=== Extracted material ===

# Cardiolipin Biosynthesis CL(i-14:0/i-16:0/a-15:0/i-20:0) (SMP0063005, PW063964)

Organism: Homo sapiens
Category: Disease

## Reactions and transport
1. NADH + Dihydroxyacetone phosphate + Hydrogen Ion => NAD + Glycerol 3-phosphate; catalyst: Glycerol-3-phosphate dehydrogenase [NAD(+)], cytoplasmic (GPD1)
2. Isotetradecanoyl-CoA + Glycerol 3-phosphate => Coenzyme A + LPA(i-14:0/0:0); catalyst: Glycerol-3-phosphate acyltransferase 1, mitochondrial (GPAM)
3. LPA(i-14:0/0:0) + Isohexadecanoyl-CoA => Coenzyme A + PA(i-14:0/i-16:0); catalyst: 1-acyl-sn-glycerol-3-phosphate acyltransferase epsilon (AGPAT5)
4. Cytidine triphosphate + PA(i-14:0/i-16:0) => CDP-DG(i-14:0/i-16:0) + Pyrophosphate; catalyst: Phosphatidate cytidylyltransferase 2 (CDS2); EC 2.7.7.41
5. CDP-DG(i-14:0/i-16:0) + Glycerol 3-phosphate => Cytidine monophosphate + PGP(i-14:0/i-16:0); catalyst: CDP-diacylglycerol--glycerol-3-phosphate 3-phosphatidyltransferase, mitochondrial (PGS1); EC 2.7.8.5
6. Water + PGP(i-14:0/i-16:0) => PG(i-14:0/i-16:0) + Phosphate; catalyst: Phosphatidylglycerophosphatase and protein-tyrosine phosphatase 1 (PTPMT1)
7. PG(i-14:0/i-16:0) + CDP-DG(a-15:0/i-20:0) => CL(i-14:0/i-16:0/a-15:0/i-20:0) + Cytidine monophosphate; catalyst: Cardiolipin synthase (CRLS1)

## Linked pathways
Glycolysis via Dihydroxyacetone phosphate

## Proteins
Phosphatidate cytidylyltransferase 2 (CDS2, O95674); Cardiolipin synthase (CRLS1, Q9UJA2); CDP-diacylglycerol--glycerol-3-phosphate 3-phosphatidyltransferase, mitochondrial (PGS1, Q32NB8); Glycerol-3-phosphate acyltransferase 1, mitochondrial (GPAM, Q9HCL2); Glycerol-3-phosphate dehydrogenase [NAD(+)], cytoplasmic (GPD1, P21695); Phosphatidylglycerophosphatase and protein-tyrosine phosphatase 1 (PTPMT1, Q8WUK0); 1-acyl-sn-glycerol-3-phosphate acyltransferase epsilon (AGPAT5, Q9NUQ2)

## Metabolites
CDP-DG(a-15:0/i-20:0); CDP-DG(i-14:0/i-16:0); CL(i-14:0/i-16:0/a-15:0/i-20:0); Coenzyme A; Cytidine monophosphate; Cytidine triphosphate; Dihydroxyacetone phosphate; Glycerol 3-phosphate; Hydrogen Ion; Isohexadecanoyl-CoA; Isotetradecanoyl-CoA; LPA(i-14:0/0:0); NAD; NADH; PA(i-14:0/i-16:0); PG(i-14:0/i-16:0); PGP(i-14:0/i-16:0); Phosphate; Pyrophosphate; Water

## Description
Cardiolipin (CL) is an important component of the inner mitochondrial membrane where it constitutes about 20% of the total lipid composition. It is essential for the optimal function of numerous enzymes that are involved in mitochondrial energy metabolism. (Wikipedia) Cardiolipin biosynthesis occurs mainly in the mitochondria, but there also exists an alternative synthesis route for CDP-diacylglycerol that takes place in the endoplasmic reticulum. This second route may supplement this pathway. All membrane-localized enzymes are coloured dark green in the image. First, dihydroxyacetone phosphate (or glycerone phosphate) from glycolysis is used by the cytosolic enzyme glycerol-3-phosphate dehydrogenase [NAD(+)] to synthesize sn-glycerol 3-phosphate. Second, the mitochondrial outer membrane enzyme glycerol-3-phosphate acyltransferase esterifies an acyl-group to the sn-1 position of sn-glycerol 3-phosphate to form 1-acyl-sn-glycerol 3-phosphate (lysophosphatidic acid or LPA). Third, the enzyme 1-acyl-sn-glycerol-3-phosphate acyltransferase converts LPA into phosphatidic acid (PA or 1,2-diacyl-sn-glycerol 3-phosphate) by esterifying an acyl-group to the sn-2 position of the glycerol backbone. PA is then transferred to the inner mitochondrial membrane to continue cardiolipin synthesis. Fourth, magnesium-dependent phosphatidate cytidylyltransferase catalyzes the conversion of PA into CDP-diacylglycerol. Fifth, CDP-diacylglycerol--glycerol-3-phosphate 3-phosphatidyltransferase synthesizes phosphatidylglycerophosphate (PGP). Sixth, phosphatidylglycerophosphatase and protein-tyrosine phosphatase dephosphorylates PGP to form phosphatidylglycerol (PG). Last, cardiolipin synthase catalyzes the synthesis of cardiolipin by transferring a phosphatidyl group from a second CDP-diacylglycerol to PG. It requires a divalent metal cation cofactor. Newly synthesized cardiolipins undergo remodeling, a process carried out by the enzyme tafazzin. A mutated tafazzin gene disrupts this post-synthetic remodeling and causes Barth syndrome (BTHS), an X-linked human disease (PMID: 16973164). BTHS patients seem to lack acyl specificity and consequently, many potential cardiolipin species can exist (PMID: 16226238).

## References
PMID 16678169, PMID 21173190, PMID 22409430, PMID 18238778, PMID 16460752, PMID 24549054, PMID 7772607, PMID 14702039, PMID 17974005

===

_Task description_:
Each line that contains "monophosphate" is to be copied from the listing above.

_Answer for the task_:
5. CDP-DG(i-14:0/i-16:0) + Glycerol 3-phosphate => Cytidine monophosphate + PGP(i-14:0/i-16:0); catalyst: CDP-diacylglycerol--glycerol-3-phosphate 3-phosphatidyltransferase, mitochondrial (PGS1); EC 2.7.8.5
7. PG(i-14:0/i-16:0) + CDP-DG(a-15:0/i-20:0) => CL(i-14:0/i-16:0/a-15:0/i-20:0) + Cytidine monophosphate; catalyst: Cardiolipin synthase (CRLS1)
CDP-DG(a-15:0/i-20:0); CDP-DG(i-14:0/i-16:0); CL(i-14:0/i-16:0/a-15:0/i-20:0); Coenzyme A; Cytidine monophosphate; Cytidine triphosphate; Dihydroxyacetone phosphate; Glycerol 3-phosphate; Hydrogen Ion; Isohexadecanoyl-CoA; Isotetradecanoyl-CoA; LPA(i-14:0/0:0); NAD; NADH; PA(i-14:0/i-16:0); PG(i-14:0/i-16:0); PGP(i-14:0/i-16:0); Phosphate; Pyrophosphate; Water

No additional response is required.